● **EXERCISE DATA**

# autosomal dominant intellectual developmental disorder 5

Organism: Xenopus tropicalis
Source: Alliance of Genome Resources disease annotations
Evidence codes: IEA electronic annotation

An autosomal dominant intellectual developmental disorder that has material basis in an autosomal dominant mutation of the SYNGAP1 gene on chromosome 6p21.32.

Associated genes (1):
- syngap1 (synaptic Ras GTPase activating protein 1): implicated via orthology, IEA based on SYNGAP1 (Hsa)

Identifier: DOID:0070035
Synonyms: autosomal dominant mental retardation 5; autosomal dominant non-syndromic intellectual disability 5; INTELLECTUAL DISABILITY, AUTOSOMAL DOMINANT 5; MRD5; SYNGAP1-RELATED CONDITION; SYNGAP1-RELATED DEVELOPMENTAL AND EPILEPTIC ENCEPHALOPATHY
Parent terms: is a autosomal dominant intellectual developmental disorder
Organism: Homo sapiens
Source: Alliance of Genome Resources disease annotations
Evidence codes: IAGP association of genotype and phenotype

Associated genes (2):
- FGFR1 (fibroblast growth factor receptor 1): implicated, IAGP
- FGFR2 (fibroblast growth factor receptor 2): implicated, IAGP PMID:7874170; IAGP

Disease: Jackson-Weiss syndrome
A syndrome characterized by craniosynostosis, midfacial hypoplasia, and foot malformations that has material basis in heterozygous mutation in the FGFR2 gene on chromosome 10q26.13.
Identifier: DOID:0111337
Synonyms: acrocephalosyndactyly Jackson Weiss type; craniosynostosis, midfacial hypoplasia, and foot abnormalities; craniosynostosis-midfacial hypoplasia-foot abnormalities syndrome; enlarged great toes and craniofacial abnormalities; JWS
Parent terms: is a autosomal recessive disease; is a syndrome; is a craniosynostosis; is a Congenital Foot Deformities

● **PROBLEM DETAILS**
All lines in the listing above between the line with "Evidence codes: IAGP" and the line with "- FGFR2 (fibroblast", inclusive, should be set down exactly, and no line outside that range.

● **RESPONSE TO THE EXERCISE**
Evidence codes: IAGP association of genotype and phenotype

Associated genes (2):
- FGFR1 (fibroblast growth factor receptor 1): implicated, IAGP
- FGFR2 (fibroblast growth factor receptor 2): implicated, IAGP PMID:7874170; IAGP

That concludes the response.